リコーの競争力は、エッジデバイスとデジタルの技術力、そして顧客課題に対応した多様なソリューション提供能力にあります。RICOH THETAやRICOH Pro C9500などの革新的な製品から、デジタルツインやAIを活用した最先端ソリューションまで、幅広い製品ラインアップが特徴です。

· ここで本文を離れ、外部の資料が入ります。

Organism: Bos taurus
Source: Gene Ontology annotations
Aspect: molecular function
Evidence codes: IEA electronic annotation

Genes annotated directly (2):
- PAPSS1 (3'-phosphoadenosine 5'-phosphosulfate synthase 1): enables, IEA
- PAPSS2 (3'-phosphoadenosine 5'-phosphosulfate synthase 2): enables, IEA

GO term: sulfate adenylyltransferase (ATP) activity
Catalysis of the reaction: sulfate + ATP + H+ = adenosine 5'-phosphosulfate + diphosphate.
Identifier: GO:0004781
Synonyms: ATP:sulfate adenylyltransferase activity; sulphate adenylyltransferase (ATP) activity
Parent terms: is a sulfate adenylyltransferase activity
Set: Long QT syndrome 3
Species: Homo sapiens
Database: Enrichr library Rare Diseases AutoRIF ARCHS4 Predictions
Set type: genes associated with a disease
Resource: https://amp.pharm.mssm.edu/geneshot/

Genes (200):
PHRF1, ALAD, UBTF, FOXE1, SRRM2, ATN1, TPO, MLEC, RAP1GAP, TTLL12, TSHR, UBAC1, DYNLL2, NACAD, GTF3C1, PPIL2, SREBF2, SLC26A4, NEURL4, DAG1, STRN4, FHOD3, MFN2, PRPF19, SLC4A3,
ZC3H7B, MYL4, INTS1, BAG6, FSCN1, CFHR5, GNAS, CSDC2, CLUH, POR, RAB15, DIO1, HNRNPL, PLN, PRR12, PPP1R12B, PTBP1, SCRIB, HPR, PTPN23, KHSRP, ARHGAP35, NFE2L1, GATAD2A, LSS,
USP19, SORBS2, NALF2, MLLT1, INCENP, SLC26A7, ACSS2, ISOC2, UBR4, LONP1, EPN1, HIRA, MYZAP, MEGF8, SORBS1, ATXN2L, DHX37, U2AF2, UNCX, SMPD4, C14orf180, MTCL2, CASQ2, ILF3, STMN3,
SRF, FBXL19, CIC, EIF4G1, MYOZ2, RPTOR, SBF1, MAP4, CAMSAP3, SLC41A1, TSPAN9, CSNK1E, DDB1, ADGRL1, SYMPK, DYNC1H1, SLC4A2, NISCH, SLC6A8, LDHD, LDB1, HUWE1, MYBPC3, SPHKAP, NEBL,
CCAR2, CTD-2182N23.1, HECTD4, FIMP1, POM121, ATP2A2, TRIM28, TP53INP2, EP400, KDM5C, FADS1, CIZ1, CFHR2, PLXNA1, AKAP8L, LARP1, ADCY5, URB1, TFR2, GTF2I, ALDH4A1, RAVER1, TNNT2, HNRNPUL1, PRRC2A,
APC2, INPP5J, CBS, PAX8, VARS1, MIPOL1, ABL1, ACO2, MYLK3, NPY6RP, TAOK2, HHATL, REPIN1, POPDC2, NCOR2, DIRAS1, ARVCF, HCFC1, JRK, DLST, UBA1, FASN, EEF2, GCN1, MID1IP1,
C4B, GANAB, TRRAP, PRRC2B, HRC, WASH5P, NIPA1, HK1, ITGA7, COL9A3, GSK3A, AP3D1, SMG5, ACACA, AP2B1, SMARCD1, KIF5C, CDC42BPB, CHD4, OGDH, TPCN1, EIF3B, PKLR, WNK2, TNPO2,
MCM3AP, SMARCA4, AGAP3, MICAL3, POLE, FBRSL1, SEC16A, MMP15, DNM2, SRCAP, SREBF1, MTOR, TOM1L2, HSPB7, BSG, C6, NELFB, PRPF8, TNNI3, GNB1, RYR2, IYD, PC, FAM178B, UPF1
microRNA set: TRAIL-activated apoptotic signaling pathway (GO:0036462)
Species: Homo sapiens
Database: miEAA, GO Annotations indirect mature

microRNAs (216):
hsa-miR-19b-3p, hsa-miR-5088-5p, hsa-miR-4777-5p, hsa-miR-331-3p, hsa-miR-6758-5p, hsa-miR-767-5p, hsa-miR-6734-5p, hsa-miR-545-3p, hsa-miR-517-5p, hsa-miR-6856-5p, hsa-miR-29c-3p, hsa-miR-6500-3p, hsa-miR-3620-3p, hsa-miR-7-5p, hsa-let-7c-5p, hsa-miR-6499-3p, hsa-miR-6845-3p, hsa-miR-106b-5p, hsa-miR-3117-5p, hsa-miR-1289, hsa-miR-4786-5p, hsa-miR-30a-5p, hsa-miR-3064-3p, hsa-miR-302d-3p, hsa-miR-4327,
hsa-miR-5684, hsa-miR-4510, hsa-miR-485-5p, hsa-miR-6731-5p, hsa-miR-744-3p, hsa-miR-527, hsa-miR-520d-3p, hsa-miR-4722-5p, hsa-miR-4478, hsa-miR-29b-3p, hsa-miR-1225-3p, hsa-miR-4252, hsa-miR-519a-3p, hsa-miR-30b-5p, hsa-miR-8085, hsa-miR-7113-3p, hsa-miR-200a-3p, hsa-miR-302e, hsa-miR-15b-5p, hsa-miR-25-5p, hsa-miR-1226-5p, hsa-miR-6129, hsa-miR-4791, hsa-miR-186-5p, hsa-miR-5002-5p,
hsa-miR-4704-3p, hsa-miR-4793-5p, hsa-miR-98-5p, hsa-miR-6133, hsa-miR-519b-3p, hsa-miR-518a-5p, hsa-miR-3152-5p, hsa-miR-376c-3p, hsa-miR-4481, hsa-miR-30c-1-3p, hsa-let-7d-5p, hsa-miR-6769a-3p, hsa-miR-4649-3p, hsa-miR-376a-3p, hsa-miR-6778-5p, hsa-miR-362-5p, hsa-miR-93-5p, hsa-miR-92a-3p, hsa-miR-3682-5p, hsa-miR-17-5p, hsa-miR-4669, hsa-miR-4524a-3p, hsa-miR-519d-3p, hsa-miR-500b-5p, hsa-let-7a-5p,
hsa-miR-6808-5p, hsa-miR-6771-5p, hsa-let-7g-5p, hsa-miR-3614-5p, hsa-miR-665, hsa-miR-4745-5p, hsa-miR-651-5p, hsa-miR-302a-5p, hsa-miR-130a-3p, hsa-miR-30e-5p, hsa-miR-1233-5p, hsa-miR-4710, hsa-miR-182-5p, hsa-miR-106a-5p, hsa-miR-20b-5p, hsa-miR-142-5p, hsa-miR-424-5p, hsa-miR-130b-3p, hsa-miR-6730-5p, hsa-miR-376b-3p, hsa-miR-301b-3p, hsa-miR-455-3p, hsa-miR-1262, hsa-miR-6840-3p, hsa-miR-3149,
hsa-miR-6893-5p, hsa-miR-8068, hsa-miR-141-3p, hsa-miR-583, hsa-miR-6871-3p, hsa-miR-451b, hsa-miR-6878-5p, hsa-miR-3913-3p, hsa-miR-3174, hsa-miR-3126-5p, hsa-miR-296-5p, hsa-miR-526b-3p, hsa-miR-512-3p, hsa-miR-5590-3p, hsa-miR-548c-3p, hsa-miR-495-3p, hsa-miR-4319, hsa-miR-454-3p, hsa-miR-5000-5p, hsa-let-7b-5p, hsa-miR-6884-5p, hsa-miR-520b-3p, hsa-let-7e-5p, hsa-miR-34a-5p, hsa-miR-1271-5p,
hsa-miR-125a-5p, hsa-miR-569, hsa-miR-6834-5p, hsa-miR-5196-3p, hsa-miR-1827, hsa-miR-520c-3p, hsa-miR-3929, hsa-miR-20a-5p, hsa-miR-5587-3p, hsa-miR-769-3p, hsa-miR-5581-5p, hsa-miR-6127, hsa-miR-6760-5p, hsa-miR-6746-5p, hsa-miR-5688, hsa-miR-6788-5p, hsa-miR-483-3p, hsa-miR-3161, hsa-miR-4695-5p, hsa-miR-519c-3p, hsa-miR-30c-2-3p, hsa-miR-26b-5p, hsa-miR-4305, hsa-miR-6516-5p, hsa-miR-339-5p,
hsa-miR-9-5p, hsa-miR-1270, hsa-miR-128-3p, hsa-miR-1247-3p, hsa-miR-6501-5p, hsa-miR-620, hsa-miR-1-3p, hsa-miR-3201, hsa-miR-146a-5p, hsa-miR-302c-3p, hsa-miR-6130, hsa-miR-19b-1-5p, hsa-miR-19a-3p, hsa-miR-3133, hsa-miR-302b-3p, hsa-miR-29a-3p, hsa-miR-4758-5p, hsa-miR-4768-3p, hsa-miR-4701-3p, hsa-miR-302a-3p, hsa-miR-6090, hsa-miR-301a-3p, hsa-miR-4422, hsa-miR-520e-3p, hsa-miR-6749-3p,
hsa-miR-30d-5p, hsa-miR-3976, hsa-miR-6730-3p, hsa-miR-5089-5p, hsa-miR-6875-5p, hsa-miR-425-5p, hsa-miR-570-3p, hsa-miR-6835-3p, hsa-miR-607, hsa-miR-2392, hsa-miR-3605-5p, hsa-miR-4774-3p, hsa-miR-16-5p, hsa-miR-340-5p, hsa-miR-5682, hsa-miR-496, hsa-miR-6735-3p, hsa-miR-4795-5p, hsa-miR-96-5p, hsa-miR-373-3p, hsa-miR-7160-5p, hsa-miR-4297, hsa-miR-125b-5p, hsa-miR-155-5p, hsa-miR-372-3p,
hsa-miR-450b-3p, hsa-miR-7855-5p, hsa-miR-940, hsa-miR-296-3p, hsa-miR-323a-3p, hsa-miR-21-5p, hsa-miR-520a-3p, hsa-miR-4295, hsa-miR-30c-5p, hsa-miR-4715-3p, hsa-miR-183-5p, hsa-miR-4683, hsa-miR-1238-5p, hsa-miR-6736-5p, hsa-miR-3666, hsa-miR-3657
# nail dystrophy

Organism: Rattus norvegicus
Source: Rat Genome Database, Mammalian Phenotype annotations

the presence of misshapen or partially destroyed nail plates, fequently with keratin often accumulating between the dystrophic nail plate and nail bed; often due to trauma or infection

Genes whose perturbation gives this phenotype (1):
- Aire (autoimmune regulator): PMID:29959280

Identifier: MP:0012400
Parent terms: is a abnormal nail morphology
Organism: Homo sapiens
Source: miEAA, miRPathDB GO Biological process mature

microRNAs (1):
- hsa-miR-505-5p

microRNA set: inflammatory response to antigenic stimulus
# ZNF582 (zinc finger protein 582)

Organism: Homo sapiens
Source: ChEA3 tissue library, circulatory
Content: genes co-expressed with the factor in samples of this tissue

Co-expressed genes (300):
C19orf38, SSX5, TMPOP1, FOXE1, GARIN4, EFCAB14P1, RP11-790I12.6, RP11-589N15.1, FCGR1CP, LAIR2, MTCO2P33, BARX1, SULT6B1, MRPL40P1, NDUFB9P1, RP11-63A23.2, CTD-2200P10.3, TPSD1, TMPRSS11CP, TRAJ4, SETP7, PTP4A1P5, RP11-618I10.3, GS1-115M3.4, CYCSP1,
CTD-2057J6.2, C1GALT1P1, HIGD1AP14, RP3-477M7.5, ZAR1L, RP11-704M14.2, CTD-2353N24.1, RPSAP73, RP11-164O23.5, GPR19, RPL37P10, RP11-622A1.1, H2BC2P, GOLGA8F, RP6-22P16.1, RPS29P12, AC004920.2, OR10AA1P, SMIM11P1, TRAV5, RP11-791G16.5, CTD-2309H9.4, RP11-158I9.1, RP11-178C3.1, CTD-2647E9.1,
C1DP4, RP11-141C7.5, RPL31P9, DPPA5P1, MYBPC2, RP11-834C11.12, RP11-190C22.1, EIF4E2P2, RP11-829H16.1, SUGT1P2, KLF2P1, TRBJ2-1, AGGF1P6, GPATCH11P1, FADS2B, CYCSP44, CYCSP43, AC074338.4, RP11-402P6.6, GPR55, RPL17P11, FAM238A, CPA3, NDUFS5P3, FRMD8P1,
TMEM114, HMGN2P9, RP11-14K2.1, RP11-561N12.2, HIGD1AP3, CCL8, RP11-366M4.17, RP11-331H13.1, SDR42E2, PCDHB10, CTD-2006C1.13, CYCSP30, OR2T11, NRN1L, MRPS18CP4, CTC-398G3.1, RPL21P24, EMX1, XTBD1P2, KLF3P1, CTC-470C15.1, RP11-1217F2.1, HCG4P11, HMGB3P18, RPL39P28,
RP11-102M11.1, TMPRSS11A, RP11-420K14.1, CTD-2509G16.1, AGGF1P9, BAAT, RP11-68I18.2, RPL13AP, NDUFB4P12, RPL37P1, ZNF735, MTCO3P8, HMGN2P34, GOLGA8G, CYCSP28, RPL39P33, RP11-268I9.4, DIRC3, CYP21A2, RPS26P43, OR4F13P, AC092651.1, SNRPEP5, PCDHB15, NEURL1,
AC009362.2, RPL37P2, RPL31P12, EIF3KP3, GFI1, HIGD1AP12, RP11-156G14.6, ITIH4, RPS19P1, FCF1P7, RP11-446P9.1, TCHH, LGALS7B, AOC1, AC007325.1, C1DP2, AL132640.1, LYSMD2, RPS15AP18, RPS15AP1, CLPS, CICP12, SH3GL3, SMIM35, CNBD2,
AC025750.5, FOXH1, RP4-799P18.5, CTD-2299I21.1, HMGN2P24, CRLF2, TRAJ32, RP11-410C4.1, RP13-444K19.1, ASGR2, RPS19P3, ILDR1, AC007389.2, CST5, NCF1B, RPL30P11, RP5-1118D24.2, CYB5AP4, RP13-198D9.4, RP11-1094M14.7, RPL31P7, SKAP1, EIF1P6, EIF4A1P12, TEKT3,
RPL21P122, FFAR1, UBE2V1P3, RP11-699A7.1, GZMA, RP11-973N13.5, RP5-1174J21.1, POLR3GP1, EIF1P1, IFITM8P, AF241726.2, HMGB1P19, H3P36, RP11-214O14.1, RPS27P20, MED28P4, AC006042.8, TRGV4, IL17RB, RP1-273G13.2, RP11-820K3.3, RP11-457M11.6, IL2, ZNF17, RPL18AP15,
RP11-78H18.2, RP4-814D15.2, RP11-366M4.15, AC007906.1, CTD-3066C23.1, CEACAM4, FAM133CP, RP11-480N24.4, SLC18A2, FTH1P22, AC108059.2, TTLL10, KAT14, RP5-882O7.1, RP11-158D2.1, BP-2168N6.3, RPL35P6, ZNF569, TERB1, RNF43, C1DP3, RPS17P14, RP11-174N3.4, RPL23AP16, RPL23AP38,
AURKAP1, ARL6IP1P2, SYTL3, ZNF679, RP5-875O13.6, ZNF92, RP11-96L14.7, RPL31P28, RP5-828K20.1, NIFKP1, TRAJ50, ZNF174, ATP5PDP2, RP11-388B24.4, CCDC28A-AS1, SLC39A5, ADPRH, BNIP3P1, MTND1P27, GPR42, WNT10B, CFHR4, HMGN2P30, RP11-15P13.1, FAM178B,
RP11-443I9.1, RPS20P1, RP11-402J6.3, TMSB4XP2, AC068044.1, CIRSR, KRT8P32, CH17-385C13.2, AC139085.2, SRRM1P3, CTD-3105H18.5, CYCSP20, MED31, C9, AL049794.1, RPS15AP9, LAMTOR3P2, RP11-640N20.9, TGDS, PNRC2P1, RP11-302F12.4, RP11-76H14.2, HMGN2P3, RP11-10F11.4, ZMYND15,
AL355480.4, BIK, CBX3P8, TRAV9-2, RPL34P18, ATP5MC1P6, RPS15AP17, A1CF, NDUFB9P2, RP11-142L4.2, PAEP, AC007679.4, AC005229.5, RP11-810O3.2, AC098831.4, RPL31P35, FBXW10, FAT2, RP11-3K24.2, ATP5MKP1, RP5-1099D15.1, AC093142.2, RP5-1009N12.1, ELOCP29, RP11-240E2.2
iron import into the mitochondrion (GO:0048250)
Homo sapiens, miEAA, GO Annotations indirect mature

microRNAs (73):
- hsa-miR-4306
- hsa-miR-513c-3p
- hsa-miR-3191-3p
- hsa-miR-6814-5p
- hsa-miR-2392
- hsa-miR-582-3p
- hsa-miR-7151-3p
- hsa-miR-3606-3p
- hsa-miR-552-3p
- hsa-miR-30e-3p
- hsa-miR-3144-5p
- hsa-miR-4704-3p
- hsa-miR-30d-3p
- hsa-miR-4693-5p
- hsa-miR-181c-5p
- hsa-miR-6504-3p
- hsa-miR-6876-5p
- hsa-miR-4652-5p
- hsa-miR-4735-3p
- hsa-miR-7-5p
- hsa-miR-5571-5p
- hsa-miR-636
- hsa-miR-181a-5p
- hsa-miR-4769-5p
- hsa-miR-6747-3p
- hsa-miR-7154-3p
- hsa-miR-181b-5p
- hsa-miR-6505-5p
- hsa-miR-6894-5p
- hsa-miR-26b-5p
- hsa-miR-4443
- hsa-miR-6840-3p
- hsa-miR-30a-3p
- hsa-miR-4676-3p
- hsa-miR-365a-5p
- hsa-miR-4644
- hsa-miR-6515-5p
- hsa-miR-619-5p
- hsa-miR-185-5p
- hsa-miR-17-5p
- hsa-miR-892c-3p
- hsa-miR-655-5p
- hsa-miR-6856-5p
- hsa-miR-6506-5p
- hsa-miR-4279
- hsa-miR-18b-5p
- hsa-miR-4476
- hsa-miR-6778-3p
- hsa-miR-641
- hsa-miR-18a-5p
- hsa-miR-8082
- hsa-miR-766-5p
- hsa-miR-1976
- hsa-miR-513a-3p
- hsa-miR-150-5p
- hsa-miR-181d-5p
- hsa-miR-3617-5p
- hsa-miR-20a-5p
- hsa-miR-452-5p
- hsa-miR-4722-3p
- hsa-miR-377-5p
- hsa-miR-1972
- hsa-miR-765
- hsa-miR-2681-5p
- hsa-miR-154-5p
- hsa-miR-6758-5p
- hsa-miR-4534
- hsa-miR-5089-5p
- hsa-miR-5192
- hsa-miR-6727-3p
- hsa-miR-6810-5p
- hsa-miR-365b-5p
- hsa-miR-4650-5p
# Renal Tubular Disorder

Organism: Homo sapiens
Source: Enrichr library GeDiPNet 2023
Set type: genes associated with a disease
Resource: http://gedipnet.bicnirrh.res.in/

Genes (33):
PHEX, INS, HYMAI, MT-TN, ABCC8, COX8A, CLCNKB, FASTKD2, MT-TS1, COX6B1, PDX1, KCNJ11, PEX19, COX10, SCO1, SLC2A2, STAT3, PLAGL1, COA8, KYNU, COX20, EIF2AK3, ATP7B, COL4A5, KCNJ10,
SLC34A3, PET100, CTNS, TACO1, GCK, MMUT, COX14, ZFP57
Organism: Homo sapiens
Source: Enrichr library DepMap CRISPR GeneDependency CellLines 2023
Set type: genes whose CRISPR knockout reduces the fitness of a cancer cell line
Resource: https://depmap.org/

Genes (394):
MXRA7, DERL2, UXS1, NAMPT, GLRX5, TADA2A, FARS2, RFWD3, USP18, RHOA, SIGLEC11, UBE2G2, LSM12, DUXA, C1D, TPRKB, TEN1, NDUFB6, PARD3, BRAT1, MT2A, MRPL50, AASDHPPT, SLC3A2, ASPM,
SLC7A1, CAD, COASY, SEPSECS, NMNAT1, FADD, VTI1B, ZNF322, UBE2Z, MDM2, MRPS31, NCOA4, TAF13, RPL13A, SLC38A2, WDR70, ST3GAL1, GCSH, KRT8, FH, CCDC137, PAK2, EPOP, HUS1, ARHGEF5,
SPRR1B, CXCL2, CRYGD, IMMT, TRNAU1AP, ADAT3, COX6C, KRTAP12-4, COX5B, UBE2S, HJV, RHBDF1, MAP1LC3B, TSC22D2, PIGH, LCE1B, RRN3, PARS2, UBE2T, DARS2, COIL, LCE1F, SDHB, RGP1, CEP97,
LENG1, SLC25A38, PRADC1, RPP25L, LRRC37B, SCG5, ADRM1, MICOS10, USE1, ACSL4, CIAO2A, ARMC10, RTRAF, PM20D1, FAM50A, MIMS1, OR4K13, WAC, WRN, PTBP1, ZFAND5, COX11, NDUFA2, TNFRSF8, MRPL12,
FAAP24, NDUFB4, ORC3, PRPF39, YPEL3, TUBE1, FAAP100, UGP2, EEF1A1, WDR73, RPL21, KIDINS220, IDH3A, FLOT2, PTCD1, ELOF1, SEPHS2, ARHGEF7, UMPS, TSEN34, HTRA2, PEF1, SMS, CWC25, MPPE1,
DOLK, NPM1, ATP5PF, FANCM, PDZK1, COXFA4, MRPS28, NDUFS1, TRMT10C, MRPS18B, GRAP, MRPS33, GATB, NCKAP1, TMX2, ATP5MC2, ELMO2, PRKRIP1, ZFR, HSP90AA1, TRIM61, LAGE3, QRSL1, KIF18B, NDUFC1,
H2AC7, ABRAXAS1, CXCL1, CYC1, REM1, UQCRQ, TSC2, TSLIG3B, RTTN, BRIP1, ZBTB12, PDSS1, NACA2, RBM10, KIAA1143, FERMT2, GATC, NDUFV1, STEEP1, POLQ, ARMC5, DHODH, RPUSD4, NDUFB2, RPIA,
SINHCAF, TMSB10, BAP1, UQCRB, NDUFB8, INPP4A, SLC25A26, ZP3, FANCI, DLST, COX6B1, MRPL19, NFU1, NDUFA6, XRCC2, RPL23A, OR2T2, RPL6, RPL36A, AK2, DCTN1, TSC1, RPL15, FCGR1A, NDUFS2,
CA5A, PNKP, GFM1, NME2, OR8I2, INTS14, RARS2, MRPS6, YWHAZ, OR1E2, KRTAP21-1, MRPL24, FANCL, RPS10, OR9A2, ZNF658, RPSA, AURKAIP1, ZBTB39, RPS2, SLC25A5, ZNF622, ATP5MG, ENSA, NDUFB5,
ZZZ3, HNRNPA2B1, CEP131, HSF1, IL9R, ERAL1, NDUFA13, ERCC4, SLX4, ARMCX6, ANKRD49, SMG1, RAB7A, OR4C46, MKRN1, ADSS2, PDCD5, UTP14A, KHSRP, FANCD2, TEFM, IFNA21, C9orf78, SPICE1, XPR1,
NSUN4, G6PD, RCC1L, PIGS, YEATS2, NPEPPS, PARD6B, MDM4, TRIP13, HNF1B, CAND1, PRUNE1, STAMBP, BCL2L12, MRPL16, MRPL58, POLR1G, MRPS25, WDR48, PSD4, GPAT2, INS, PXN, AUP1, KRTAP10-1,
RPL22L1, FANCC, WDR36, H2AC8, RNF31, TCERG1, FLOT1, FBLIM1, UQCR10, AHCYL1, NDUFA8, AARS2, CHCHD5, GOLGA8N, DNLZ, OR6C6, CDK6, UBE2J1, SDHA, MDC1, BRD2, SDHAF2, ATXN10, PCNP, PIK3R4,
PF4, CS, KCTD10, ZFP36L1, ARPP19, SLC7A5, OR5AU1, SNRPD3, PPM1G, RBM18, PALB2, IMPDH2, CHTF8, ATP5MC1, RPL7L1, KRTAP10-9, AIFM1, NDUFB1, SPAG5, EIF3L, PARL, ALDOC, PPM1D, MAGEH1, LCE2C,
UQCC3, SHISA5, CEP350, MRPS35, LIAS, MRPS27, TEDC1, C17orf58, TADA3, LMBR1L, MRPL28, DNAJA1, NRBF2, METTL17, SSBP3, ALG10B, TAFAZZIN, MT1G, CEND1, RRAGC, TUBD1, COQ2, RFC1, OR10T2, ATG9A,
TRMT6, UBIAD1, RASGRP2, BRCA2, ZNHIT1, ZNF593, HMGN1, MT1X, RPL35A, PSMG1, MRE11, RNASEK, TXNRD1, COA5, RELA, HIGD2A, SSBP1, NUTM2A, KRAS, OLFML3, RNF39, CD2BP2, DLD, TWF1, INTS4,
MTX2, YME1L1, CTRB2, DPY30, ITPK1, SFTA2, IPPK, PKN2, TEDC2, FANCA, RFK, POT1, BRAP, HCN2, CACYBP, XAGE3, TOX4, ZNF273, FAF2

Set: SNG-M
# extracellularly glutamate-gated ion channel activity

Organism: Homo sapiens
Source: Gene Ontology annotations
Aspect: molecular function
Evidence codes: IMP mutant phenotype; ISS sequence or structural similarity; NAS non-traceable author statement

Enables the transmembrane transfer of an ion by a channel that opens when glutamate is bound by the channel complex or one of its constituent parts on the extracellular side of the plasma membrane.

Genes annotated directly (1):
- GRIK2 (glutamate ionotropic receptor kainate type subunit 2): enables, IMP PMID:28180184

Complexes and other annotated entities (4):
- NMDA receptor complex, GluN1-GluN2D: enables, NAS PMID:36959261
- NMDA receptor complex, GluN1-GluN2B: enables, NAS PMID:34321660
- NMDA receptor complex, GluN1-GluN2C: enables, NAS PMID:36309015
- NMDA receptor complex, GluN1-GluN2A-GluN2B: enables, ISS

Further genes annotated to more specific terms (2):
SLC17A7, SLC1A7

Identifier: GO:0005234
Synonyms: extracellular-glutamate-gated ion channel activity
Parent terms: is a excitatory extracellular ligand-gated monoatomic ion channel activity
Child terms with annotated genes: extracellularly glutamate-gated chloride channel activity (2)
# regulation of cell-matrix adhesion

Organism: Homo sapiens
Source: Harmonizome dataset GO Biological Process Annotations 2023
Set type: biological process
Association: gene-biological process associations from curated gene annotations
Measurement: association by literature curation

Any process that modulates the frequency, rate or extent of attachment of a cell to the extracellular matrix. (Gene Ontology, GO_0001952)

Genes (66):
ACER2 ACTG1 ADAM15 AJAP1 BST1 CAMSAP3 CASK CCL21 CCL25 CCR7 CD36 CD3E CDH13 CDK6 CDKN2A CIB1 CLASP1 CORO1C CSF1 CX3CL1 DAPK3 DUSP3 EFNA5 EMP2 ENC1
EPHA1 EPHA3 FUT1 FYN GPM6B GSK3B HOXA7 JAG1 JUP LDB1 LIMCH1 MACF1 MAP4K4 MINK1 MYOC NEXMIF NF1 NF2 PEAK1 PIK3CB PKHD1 PLAU PLEKHA2 PLET1 PTK2
PTK2B PTPRA RASA1 RHOA ROCK1 ROCK2 SEMA3E SFRP1 SKAP1 SLC9A1 THBS1 THY1 TLN1 TSC1 UTRN VCL

Link: http://amigo.geneontology.org/amigo/term/GO_0001952
TM4SF20 (Homo sapiens): relations recorded in MSigDB transcription factor motif sets

TM4SF20 has its expression controlled by HNF1A; HNF4A; MEF2A.
# regulation of oxidative stress-induced intrinsic apoptotic signaling pathway

Organism: Canis lupus familiaris
Source: Gene Ontology annotations
Aspect: biological process
Evidence codes: IEA electronic annotation

Any process that modulates the frequency, rate or extent of an oxidative stress-induced intrinsic apoptotic signaling pathway.

Genes annotated directly (1):
- P4HB (prolyl 4-hydroxylase subunit beta): involved in, IEA

Further genes annotated to more specific terms (15):
NME5 FZD1 HSF4 FBXW7 PRKN BAG5 PINK1 MCL1 CTNNB1 NFE2L2 ATF4 HIF1A WNT1 MAPK7 SOD2

Identifier: GO:1902175
Synonyms: regulation of intrinsic apoptotic signaling pathway in response to oxidative stress
Parent terms: is a regulation of intrinsic apoptotic signaling pathway
Regulates: regulates intrinsic apoptotic signaling pathway in response to oxidative stress
Child terms with annotated genes: negative regulation of oxidative stress-induced intrinsic apoptotic signaling pathway (13); positive regulation of oxidative stress-induced intrinsic apoptotic signaling pathway (2); regulation of oxidative stress-induced neuron intrinsic apoptotic signaling pathway (9); regulation of intrinsic apoptotic signaling pathway in response to hydrogen peroxide (1)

さらに、ESGと事業成長の同軸化を掲げ、世界で最も持続可能な100社に14度選定されるなど、サステナビリティへの取り組みが高く評価されています。働き方改革の推進、従業員の健康と福祉の重視、地域社会への貢献など、企業としての社会的責任を果たしながら事業成長を目指しています。
リコー株:技術力とESGが支える投資の魅力をまとめました
リコーは、デジタルサービスを中心とした総合的なソリューション提供企業として、世界中の顧客に価値を提供し続けています。グローバルな事業展開と日本国内での地域密着型サービスの両立、最先端技術への投資とサステナビリティへの取り組み、そして働きやすい職場環境の実現など、多面的な強みを持つ企業です。今後も、技術革新と社会課題解決を通じて、顧客と社会に貢献し続けることが期待されています。